The project team often develops an alternative method for accomplishing a project goal when a
risk event has been identified that may frustrate the accomplishment of that goal. These plans are
called contingency plans. The risk of a truck drivers’ strike may be mitigated with a contingency
plan that uses a train to transport the needed equipment for the project. If a critical piece of
equipment is late, the impact on the schedule can be mitigated by making changes to the
schedule to accommodate a late equipment delivery.

Contingency funds are funds set aside by the project team to address unforeseen events that
cause the project costs to increase.
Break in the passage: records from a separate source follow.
Reaction sequence 4:
Step 1: 5-Phospho-alpha-D-ribose 1-diphosphate <=> 1-(5-Phospho-D-ribosyl)-ATP. 1-(5-Phospho-D-ribosyl)-ATP + Diphosphate <=> ATP + 5-Phospho-alpha-D-ribose 1-diphosphate (R01071, EC 2.4.2.17). Catalysed by ATP phosphoribosyltransferase: EO776_15005.
Step 2: 1-(5-Phospho-D-ribosyl)-ATP <=> Phosphoribosyl-AMP. 1-(5-Phospho-D-ribosyl)-ATP + H2O <=> Phosphoribosyl-AMP + Diphosphate (R04035, EC 3.6.1.31). Catalysed by phosphoribosyl-ATP pyrophosphohydrolase: hisE (EO776_01280).
Step 3: Phosphoribosyl-AMP <=> 5-(5-Phospho-D-ribosylaminoformimino)-1-(5-phosphoribosyl)-imidazole-4-carboxamide. Phosphoribosyl-AMP + H2O <=> 5-(5-Phospho-D-ribosylaminoformimino)-1-(5-phosphoribosyl)-imidazole-4-carboxamide (R04037, EC 3.5.4.19). Catalysed by phosphoribosyl-AMP cyclohydrolase: hisI (EO776_11325).
Step 4: 5-(5-Phospho-D-ribosylaminoformimino)-1-(5-phosphoribosyl)-imidazole-4-carboxamide <=> N-(5'-Phospho-D-1'-ribulosylformimino)-5-amino-1-(5''-phospho-D-ribosyl)-4-imidazolecarboxamide (R04640, EC 5.3.1.16). Catalysed by phosphoribosylformimino-5-aminoimidazole carboxamide ribotide isomerase: EO776_15225.
Step 5: N-(5'-Phospho-D-1'-ribulosylformimino)-5-amino-1-(5''-phospho-D-ribosyl)-4-imidazolecarboxamide <=> D-erythro-1-(Imidazol-4-yl)glycerol 3-phosphate. N-(5'-Phospho-D-1'-ribulosylformimino)-5-amino-1-(5''-phospho-D-ribosyl)-4-imidazolecarboxamide + L-Glutamine <=> D-erythro-1-(Imidazol-4-yl)glycerol 3-phosphate + 1-(5'-Phosphoribosyl)-5-amino-4-imidazolecarboxamide + L-Glutamate (R04558, EC 4.3.2.10). Catalysed by imidazole glycerol-phosphate synthase subunit HisF: hisF (EO776_03725); imidazole glycerol-phosphate synthase subunit HisH: hisH (EO776_01340).
Step 6: D-erythro-1-(Imidazol-4-yl)glycerol 3-phosphate <=> 3-(Imidazol-4-yl)-2-oxopropyl phosphate. D-erythro-1-(Imidazol-4-yl)glycerol 3-phosphate <=> 3-(Imidazol-4-yl)-2-oxopropyl phosphate + H2O (R03457, EC 4.2.1.19). Catalysed by imidazoleglycerol-phosphate dehydratase: hisB (EO776_15215).
Step 7: 3-(Imidazol-4-yl)-2-oxopropyl phosphate <=> L-Histidinol phosphate. L-Histidinol phosphate + 2-Oxoglutarate <=> 3-(Imidazol-4-yl)-2-oxopropyl phosphate + L-Glutamate (R03243, EC 2.6.1.9). Catalysed by histidinol-phosphate aminotransferase: EO776_07405.
Step 8: L-Histidinol phosphate <=> L-Histidinol. L-Histidinol phosphate + H2O <=> L-Histidinol + Orthophosphate (R03013, EC 3.1.3.15). Catalysed by histidinol-phosphatase (PHP family): EO776_08255.
Step 9: L-Histidinol <=> L-Histidinal. L-Histidinol + NAD+ <=> L-Histidinal + NADH + H+ (R03012, EC 1.1.1.23). Catalysed by histidinol dehydrogenase: hisD (EO776_13540).
Step 10: L-Histidinal <=> L-Histidine. L-Histidinal + H2O + NAD+ <=> L-Histidine + NADH + H+ (R01163, EC 1.1.1.23). Catalysed by histidinol dehydrogenase: hisD.

Reaction sequence 5:
Step 1: ADP <=> dADP. dADP + Thioredoxin disulfide + H2O <=> Thioredoxin + ADP (R02017, EC 1.17.4.1). Catalysed by ribonucleoside-diphosphate reductase alpha chain: EO776_13145, EO776_17115; ribonucleoside-diphosphate reductase beta chain: EO776_17120.
Step 2: dADP <=> dATP. ATP + dADP <=> ADP + dATP (R01137, EC 2.7.4.6). Catalysed by nucleoside-diphosphate kinase: EO776_10400.
Step 3: New starting compound: GDP <=> dGDP. dGDP + Thioredoxin disulfide + H2O <=> GDP + Thioredoxin (R02019, EC 1.17.4.1). Catalysed by ribonucleoside-diphosphate reductase alpha chain: EO776_13145, EO776_17115; ribonucleoside-diphosphate reductase beta chain: EO776_17120.
Step 4: dGDP <=> dGTP. ATP + dGDP <=> ADP + dGTP (R01857, EC 2.7.4.6). Catalysed by nucleoside-diphosphate kinase: EO776_10400.
Step 5: New starting compound: CDP <=> dCDP. dCDP + Thioredoxin disulfide + H2O <=> Thioredoxin + CDP (R02024, EC 1.17.4.1). Catalysed by ribonucleoside-diphosphate reductase alpha chain: EO776_13145, EO776_17115; ribonucleoside-diphosphate reductase beta chain: EO776_17120.
Step 6: dCDP <=> dCTP. ATP + dCDP <=> ADP + dCTP (R02326, EC 2.7.4.6). Catalysed by nucleoside-diphosphate kinase: EO776_10400.
Step 7: New starting compound: UDP <=> dUDP. dUDP + Thioredoxin disulfide + H2O <=> Thioredoxin + UDP (R02018, EC 1.17.4.1). Catalysed by ribonucleoside-diphosphate reductase alpha chain: EO776_13145, EO776_17115; ribonucleoside-diphosphate reductase beta chain: EO776_17120.
Step 8: dUDP <=> dUTP. ATP + dUDP <=> ADP + dUTP (R02331, EC 2.7.4.6). Catalysed by nucleoside-diphosphate kinase: EO776_10400.

Reaction sequence 6:
Step 1: 3-Methyl-2-oxobutanoic acid <=> 2-Dehydropantoate. 5,10-Methylenetetrahydrofolate + 3-Methyl-2-oxobutanoic acid + H2O <=> Tetrahydrofolate + 2-Dehydropantoate (R01226, EC 2.1.2.11). Catalysed by 3-methyl-2-oxobutanoate hydroxymethyltransferase: panB (EO776_13460).
Step 2: 2-Dehydropantoate <=> (R)-Pantoate. (R)-Pantoate + NADP+ <=> 2-Dehydropantoate + NADPH + H+ (R02472, EC 1.1.1.169). Catalysed by 2-dehydropantoate 2-reductase: EO776_02620.
Step 3: (R)-Pantoate <=> (R)-4-Phosphopantoate. ATP + (R)-Pantoate <=> ADP + (R)-4-Phosphopantoate (R09378, EC 2.7.1.169). Catalysed by pantoate kinase: EO776_03865.
Step 4: (R)-4-Phosphopantoate <=> D-4'-Phosphopantothenate. ATP + (R)-4-Phosphopantoate + beta-Alanine <=> AMP + Diphosphate + D-4'-Phosphopantothenate (R09379, EC 6.3.2.36). Catalysed by 4-phosphopantoate---beta-alanine ligase: EO776_05560.
Step 5: D-4'-Phosphopantothenate <=> (R)-4'-Phosphopantothenoyl-L-cysteine. CTP + D-4'-Phosphopantothenate + L-Cysteine <=> CMP + Diphosphate + (R)-4'-Phosphopantothenoyl-L-cysteine (R04231, EC 6.3.2.5). Catalysed by phosphopantothenoylcysteine decarboxylase / phosphopantothenate---cysteine ligase: coaBC (EO776_05585).
Step 6: (R)-4'-Phosphopantothenoyl-L-cysteine <=> Pantetheine 4'-phosphate. (R)-4'-Phosphopantothenoyl-L-cysteine <=> Pantetheine 4'-phosphate + CO2 (R03269, EC 4.1.1.36). Catalysed by phosphopantothenoylcysteine decarboxylase / phosphopantothenate---cysteine ligase: coaBC.
Step 7: Pantetheine 4'-phosphate <=> Dephospho-CoA. ATP + Pantetheine 4'-phosphate <=> Diphosphate + Dephospho-CoA (R03035, EC 2.7.7.3). Catalysed by pantetheine-phosphate adenylyltransferase: EO776_06345.
Step 8: Dephospho-CoA <=> CoA. GTP + Dephospho-CoA <=> GDP + CoA (R12608, EC 2.7.1.237). Catalysed by GTP-dependent dephospho-CoA kinase: EO776_13045.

Projects with a high-risk profile will typically have a large
contingency budget. Although the amount of contingency allocated in the project budget is a
function of the risks identified in the risk analysis process, contingency is typically managed as
one line item in the project budget.
Some project managers allocate the contingency budget to the items in the budget that have high
risk rather than developing one line item in the budget for contingencies. This approach allows
the project team to track the use of contingency against the risk plan. This approach also
allocates the responsibility to manage the risk budget to the managers responsible for those line
items. The availability of contingency funds in the line item budget may also increase the use of
contingency funds to solve problems rather than finding alternative, less costly solutions. Most
project managers, especially on more complex projects, manage contingency funds at the project
level, with approval of the project manager required before contingency funds can be used.